Psychologisches aus Russland
Mehr als zweieinhalb Stunden währte Iwan Turgenjews hochpsychologische Komödie „Ein Monat auf dem Lande“. Den „russischen Längen“ stand ein hervorragendes Schauspielerteam zur Seite, das insbesondere den Endspurt des Stückes souverän zu gewinnen wußte.
Ganz sanft stimmt das informative Programmheft auf die zu erwartende Weitschweifigkeit ein: nicht einprägsame Namen wie Werther, Lear oder Orest sind es, die hier agieren, sondern Gutsbesitzer, die beispielsweise Arkákdij Sergéjewitsch Islájew heißen; oder Hausfreund Michail Alexàndrowitsch Rakitin, der allein schon durch seine Namenslänge noble Präsenz reklamiert.
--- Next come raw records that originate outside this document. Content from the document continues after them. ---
A KEGG organism pathway
Organism: Planctomyces sp. SH-PL14 (Prokaryotes > Bacteria > Planctomycetota > Planctomyces)

[Reactions]
- UDP-N-acetyl-alpha-D-glucosamine => UDP-N-acetyl-3-(1-carboxyvinyl)-D-glucosamine. Phosphoenolpyruvate + UDP-N-acetyl-alpha-D-glucosamine <=> UDP-N-acetyl-3-(1-carboxyvinyl)-D-glucosamine + Orthophosphate (R00660, EC 2.5.1.7). Catalysed by UDP-N-acetylglucosamine 1-carboxyvinyltransferase: murAA (VT03_06625).
- UDP-N-acetyl-3-(1-carboxyvinyl)-D-glucosamine => UDP-N-acetylmuramate. UDP-N-acetylmuramate + NAD+ <=> UDP-N-acetyl-3-(1-carboxyvinyl)-D-glucosamine + NADH + H+ (R03191, EC 1.3.1.98). Catalysed by UDP-N-acetylmuramate dehydrogenase: murB (VT03_03435).
- UDP-N-acetylmuramate => UDP-N-acetylmuramoyl-L-alanine. ATP + UDP-N-acetylmuramate + L-Alanine <=> ADP + Orthophosphate + UDP-N-acetylmuramoyl-L-alanine (R03193, EC 6.3.2.8). Catalysed by UDP-N-acetylmuramate--alanine ligase: murC (VT03_03440).
- UDP-N-acetylmuramoyl-L-alanine => UDP-N-acetylmuramoyl-L-alanyl-D-glutamate. ATP + UDP-N-acetylmuramoyl-L-alanine + D-Glutamate <=> ADP + Orthophosphate + UDP-N-acetylmuramoyl-L-alanyl-D-glutamate (R02783, EC 6.3.2.9). Catalysed by UDP-N-acetylmuramoylalanine--D-glutamate ligase: murD (VT03_16485).
- UDP-N-acetylmuramoyl-L-alanyl-gamma-D-glutamyl-L-lysine + D-Alanyl-D-alanine => UDPMurNAc(oyl-L-Ala-D-gamma-Glu-L-Lys-D-Ala-D-Ala). ATP + UDP-N-acetylmuramoyl-L-alanyl-gamma-D-glutamyl-L-lysine + D-Alanyl-D-alanine <=> ADP + Orthophosphate + UDPMurNAc(oyl-L-Ala-D-gamma-Glu-L-Lys-D-Ala-D-Ala) (R04573, EC 6.3.2.10). Catalysed by UDP-N-acetylmuramoyl-tripeptide--D-alanyl-D-alanine ligase: murF (VT03_28225).
- UDPMurNAc(oyl-L-Ala-D-gamma-Glu-L-Lys-D-Ala-D-Ala) + di-trans,poly-cis-Undecaprenyl phosphate => MurAc(oyl-L-Ala-D-gamma-Glu-L-Lys-D-Ala-D-Ala)-diphospho-undecaprenol. UDPMurNAc(oyl-L-Ala-D-gamma-Glu-L-Lys-D-Ala-D-Ala) + di-trans,poly-cis-Undecaprenyl phosphate <=> UMP + MurAc(oyl-L-Ala-D-gamma-Glu-L-Lys-D-Ala-D-Ala)-diphospho-undecaprenol (R05629, EC 2.7.8.13). Catalysed by phospho-N-acetylmuramoyl-pentapeptide-transferase: mraY (VT03_28230).
- MurAc(oyl-L-Ala-D-gamma-Glu-L-Lys-D-Ala-D-Ala)-diphospho-undecaprenol => Undecaprenyl-diphospho-N-acetylmuramoyl-(N-acetylglucosamine)-L-alanyl-gamma-D-glutamyl-L-lysyl-D-alanyl-D-alanine. MurAc(oyl-L-Ala-D-gamma-Glu-L-Lys-D-Ala-D-Ala)-diphospho-undecaprenol + UDP-N-acetyl-alpha-D-glucosamine <=> Undecaprenyl-diphospho-N-acetylmuramoyl-(N-acetylglucosamine)-L-alanyl-gamma-D-glutamyl-L-lysyl-D-alanyl-D-alanine + UDP (R05662, EC 2.4.1.227). Catalysed by UDP-N-acetylglucosamine--N-acetylmuramyl-(pentapeptide) pyrophosphoryl-undecaprenol N-acetylglucosamine transferase: murG (VT03_09380).
- UDP-N-acetylmuramoyl-L-alanyl-D-glutamate => UDP-N-acetylmuramoyl-L-alanyl-gamma-D-glutamyl-meso-2,6-diaminopimelate. ATP + UDP-N-acetylmuramoyl-L-alanyl-D-glutamate + meso-2,6-Diaminoheptanedioate <=> ADP + Orthophosphate + UDP-N-acetylmuramoyl-L-alanyl-gamma-D-glutamyl-meso-2,6-diaminopimelate (R02788, EC 6.3.2.13). Catalysed by UDP-N-acetylmuramoyl-L-alanyl-D-glutamate--2,6-diaminopimelate ligase: murE (VT03_28220).
- UDP-N-acetylmuramoyl-L-alanyl-gamma-D-glutamyl-meso-2,6-diaminopimelate + D-Alanyl-D-alanine => UDP-N-acetylmuramoyl-L-alanyl-D-glutamyl-6-carboxy-L-lysyl-D-alanyl-D-alanine. ATP + UDP-N-acetylmuramoyl-L-alanyl-gamma-D-glutamyl-meso-2,6-diaminopimelate + D-Alanyl-D-alanine <=> ADP + Orthophosphate + UDP-N-acetylmuramoyl-L-alanyl-D-glutamyl-6-carboxy-L-lysyl-D-alanyl-D-alanine (R04617, EC 6.3.2.10). Catalysed by UDP-N-acetylmuramoyl-tripeptide--D-alanyl-D-alanine ligase: murF.
- UDP-N-acetylmuramoyl-L-alanyl-D-glutamyl-6-carboxy-L-lysyl-D-alanyl-D-alanine + di-trans,poly-cis-Undecaprenyl phosphate => Undecaprenyl-diphospho-N-acetylmuramoyl-L-alanyl-D-glutamyl-meso-2,6-diaminopimeloyl-D-alanyl-D-alanine. UDP-N-acetylmuramoyl-L-alanyl-D-glutamyl-6-carboxy-L-lysyl-D-alanyl-D-alanine + di-trans,poly-cis-Undecaprenyl phosphate <=> UMP + Undecaprenyl-diphospho-N-acetylmuramoyl-L-alanyl-D-glutamyl-meso-2,6-diaminopimeloyl-D-alanyl-D-alanine (R05630, EC 2.7.8.13). Catalysed by phospho-N-acetylmuramoyl-pentapeptide-transferase: mraY.
- Undecaprenyl-diphospho-N-acetylmuramoyl-L-alanyl-D-glutamyl-meso-2,6-diaminopimeloyl-D-alanyl-D-alanine => Undecaprenyl-diphospho-N-acetylmuramoyl-(N-acetylglucosamine)-L-alanyl-D-glutamyl-meso-2,6-diaminopimeloyl-D-alanyl-D-alanine. Undecaprenyl-diphospho-N-acetylmuramoyl-L-alanyl-D-glutamyl-meso-2,6-diaminopimeloyl-D-alanyl-D-alanine + UDP-N-acetyl-alpha-D-glucosamine <=> Undecaprenyl-diphospho-N-acetylmuramoyl-(N-acetylglucosamine)-L-alanyl-D-glutamyl-meso-2,6-diaminopimeloyl-D-alanyl-D-alanine + UDP (R05032, EC 2.4.1.227). Catalysed by UDP-N-acetylglucosamine--N-acetylmuramyl-(pentapeptide) pyrophosphoryl-undecaprenol N-acetylglucosamine transferase: murG.
- UDP-N-acetyl-3-(1-carboxyvinyl)-D-glucosamine => UDP-N-acetylmuramate. UDP-N-acetylmuramate + NADP+ <=> UDP-N-acetyl-3-(1-carboxyvinyl)-D-glucosamine + NADPH + H+ (R03192, EC 1.3.1.98). Catalysed by UDP-N-acetylmuramate dehydrogenase: murB.
- D-Alanine <=> D-Alanyl-D-alanine. ATP + 2 D-Alanine <=> ADP + Orthophosphate + D-Alanyl-D-alanine (R01150, EC 6.3.2.4). Catalysed by D-alanine-D-alanine ligase: ddl (VT03_03430).
- trans,trans-Farnesyl diphosphate => di-trans,poly-cis-Undecaprenyl diphosphate. trans,trans-Farnesyl diphosphate + 8 Isopentenyl diphosphate <=> di-trans,poly-cis-Undecaprenyl diphosphate + 8 Diphosphate (R06447, EC 2.5.1.31). Catalysed by undecaprenyl diphosphate synthase: uppS (VT03_00015).
- di-trans,poly-cis-Undecaprenyl diphosphate => di-trans,poly-cis-Undecaprenyl phosphate. di-trans,poly-cis-Undecaprenyl diphosphate + H2O <=> di-trans,poly-cis-Undecaprenyl phosphate + Orthophosphate (R05627, EC 3.6.1.27). Catalysed by undecaprenyl-diphosphatase: uppP (VT03_28385).

[Other genes on the map]
- spoVD (VT03_24725): Stage V sporulation protein D [K05515; EC 3.4.16.4]
- penA (VT03_24170): Penicillin-binding protein 2 [K03587; EC 3.4.16.4]
- dacB (VT03_18955): D-alanyl-D-alanine carboxypeptidase DacB precursor [K07258; EC 3.4.16.4]

The pathway described above: Peptidoglycan biosynthesis - Planctomyces sp. SH-PL14
KEGG pathway pls00550
Class: Metabolism > Glycan biosynthesis and metabolism
# De Novo Triacylglycerol Biosynthesis TG(14:1(9Z)/22:5(4Z,7Z,10Z,13Z,16Z)/22:4(7Z,10Z,13Z,16Z)) (PW136840)

Organism: Mus musculus
Category: Metabolic
Propagated by homology from PW021927

## Reactions among these elements
1. Dihydroxyacetone phosphate + NADH => Glycerol 3-phosphate + NAD; enzyme: Glycerol-3-phosphate dehydrogenase [NAD(+)], cytoplasmic (Gpd1)
2. Myristoleoyl-CoA + Glycerol 3-phosphate => Coenzyme A + LysoPA(14:1(9Z)/0:0); enzyme: Glycerol-3-phosphate acyltransferase (Gpam)
3. LysoPA(14:1(9Z)/0:0) + Osbondoyl-CoA => Coenzyme A + PA(14:1(9Z)/22:5(4Z,7Z,10Z,13Z,16Z)); enzyme: 1-Acyl-sn-glycerol-3-phosphate acyltransferase (Agpat2)
4. PA(14:1(9Z)/22:5(4Z,7Z,10Z,13Z,16Z)) + Water => DG(14:1(9Z)/22:5(4Z,7Z,10Z,13Z,16Z)/0:0) + Phosphate; enzyme: Phosphatidate phosphatase (Lpin1)
5. DG(14:1(9Z)/22:5(4Z,7Z,10Z,13Z,16Z)/0:0) + Adrenoyl-CoA => TG(14:1(9Z)/22:5(4Z,7Z,10Z,13Z,16Z)/22:4(7Z,10Z,13Z,16Z)) + Coenzyme A; enzyme: Diacylglycerol O-acyltransferase

## Proteins
Glycerol-3-phosphate dehydrogenase [NAD(+)], cytoplasmic (Gpd1, P13707); Glycerol-3-phosphate dehydrogenase [NAD(+)], cytoplasmic (Gpd1, Q5DTS5); Glycerol-3-phosphate acyltransferase; 1-acyl-sn-glycerol-3-phosphate acyltransferase

## Genes in the diagram
Gpam, Agpat1, Lpin1, Dgat1

## Metabolites
Adrenoyl-CoA; Coenzyme A; DG(14:1(9Z)/22:5(4Z,7Z,10Z,13Z,16Z)/0:0); Dihydroxyacetone phosphate; Glycerol 3-phosphate; Hydrogen Ion; LysoPA(14:1(9Z)/0:0); Myristoleoyl-CoA; NAD; NADH; Osbondoyl-CoA; PA(14:1(9Z)/22:5(4Z,7Z,10Z,13Z,16Z)); Phosphate; TG(14:1(9Z)/22:5(4Z,7Z,10Z,13Z,16Z)/22:4(7Z,10Z,13Z,16Z)); Water

## Description
A triglyceride (TG, triacylglycerol, TAG, or triacylglyceride) is an ester derived from glycerol and three fatty acids. Triglycerides are the main constituents of body fat in humans and other animals, as well as vegetable fat. They are also present in the blood to enable the bidirectional transference of adipose fat and blood glucose from the liver, and are a major component of human skin oils. (Wikipedia) De novo biosynthesis of triglycerides is also known as the phosphatidic acid pathway, and it is mainly associated with the liver and adipose tissue. All membrane-localized enzymes are coloured dark green in the image. First, dihydroxyacetone phosphate (or glycerone phosphate) from glycolysis is used by the cytosolic enzyme glycerol-3-phosphate dehydrogenase [NAD(+)] to synthesize sn-glycerol 3-phosphate. Second, the mitochondrial outer membrane enzyme glycerol-3-phosphate acyltransferase esterifies an acyl-group to the sn-1 position of sn-glycerol 3-phosphate to form 1-acyl-sn-glycerol 3-phosphate (lysophosphatidic acid or LPA). The next three steps are localized to the endoplasmic reticulum membrane. The enzyme 1-acyl-sn-glycerol-3-phosphate acyltransferase converts LPA into phosphatidic acid (1,2-diacyl-sn-glycerol 3-phosphate) by esterifying an acyl-group to the sn-2 position of the glycerol backbone. Next, magnesium-dependent phosphatidate phosphatase catalyzes the conversion of phosphatidic acid into diacylglycerol. Last, the enzyme diacylglycerol O-acyltransferase synthesizes triacylglycerol from diacylglycerol and a fatty acyl-CoA.
iMM1415 (pascalaldo/bigg_models_data): CoA Catabolism
Organism: Mus musculus
4 reactions and 4 genes.

1. Pyrophasphatase (dephospho-CoA) (DPCOAPP), EC 3.6.1.9
   H2O + Dephospho-CoA -> AMP C10H12N5O7P + Pantetheine 4'-phosphate + 2 H+  (cytosol)

2. Phosphatase (pan4p) (PAN4PP), EC 3.1.3.-
   Pantetheine 4'-phosphate + H2O -> Pantetheine + Phosphate  (cytosol)

3. Hydrolase Class   RXN R02973 (PNTEH), EC 3.5.1.92
   Pantetheine + H2O -> Cysteamine C2H8NS + (R)-Pantothenate  (cytosol)
   Genes: (Vnn1) and (Vnn3) and (55350) or (Vnn1) and (Vnn3) and (55350) or (Vnn1) and (Vnn3) and (55350) or (Vnn1) and (55350) and (Vnn3) or (Vnn3) and (Vnn1) and (55350) or (Vnn1) and (55350) and (Vnn3)

4. Lysosomal acid phosphorylase (CoA) (LAPCOAl)
   CoA + H2O -> Dephospho-CoA + Phosphate  (lysosome)
   Genes: Acp2

Genes: Acp2, Vnn1, Vnn3, 55350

Ein Theaterstück also, das die Bereitschaft für russische Sprach- und Erzählmerkmale voraussetzen mußte, um dann aber die Zuschauer mit der Darstellungskraft großartiger Schauspieler zu überzeugen. Wenn da die plötzliche Eifersucht eines Peter Gross für Augenblicke der distinguierten Eleganz des vollendeten Gentlemans weichen muß, kann man getrost die Sünden vergessen, die solchen Komödiensituationen in aller Regel angetan werden. Oder wenn die fesselnde Männeraussprache mit dem gerade noch platonisch gehörnten Gatten (Wolf Frass) zu einer schicksalhaften Standortbestimmung wird, spürt man die Kraft der schlüssigen Regie von Valery Grishko.
Bis hin zu den kleineren Rollen zeigte sich dabei die gelungene Absicht, die Charaktere und Handlungsabläufe schlüssig darzustellen und psychologisch fein und glaubhaft umzusetzen.
Isabella Vértes als zerfahrenem, unbefriedigtem Gutsbesitzerweib gelingt es so in unaufhaltsamer Konsequenz, nacheinander ihren Hausfreund, den erhofften jungen Liebhaber und die geliebte Pflegetochter, die just zur Rivalin avancierte, loszuwerden – nichts steht mehr einem lahmgelegten und ereignislosen Eheleben im Wege.
Nane Brüning versieht die junge Vera mit allen Attributen einer 17jährigen; den Sprung vom unbedarften Backfisch zur ahnenden, liebesbewussten Frau und Konkurrentin vollzieht sie mühelos und glaubhaft. Lukas Schaja, der als russischer Student die halbe Gutsbesetzung durcheinander wirbelt, ohne dies auch nur im geringsten zu wollen, spielt seinen Part fernab jeder Oberflächlichkeit; wenn ihm allmählich dämmert, welche Herzensstürme seine Anwesenheit auslöst, die auch sein eigenes Herz zu erfassen beginnen, so entbehrt dies jedweder Künstlichkeit. Auch der Bezirksarzt (Jürgen Holdorf) und der einfältige Gutsnachbar Bolschintzów (Hans Kahlert), dem sich die schöne Vera schließlich hingibt, entsprechen der Absicht einer ernsthaften Interpretation auf hohem Niveau.
So ließ insbesondere der abwechslungsreiche zweite Teil die anfängliche Befürchtung vergessen, daß das vergleichsweise ereignisarme Stück die Zeit bis zum Spielende allzu lang werden ließe.
Langer und herzlicher Beifall belohnte das eindrucksvolle Gastspiel des Hamburger Ernst-Deutsch-Theaters.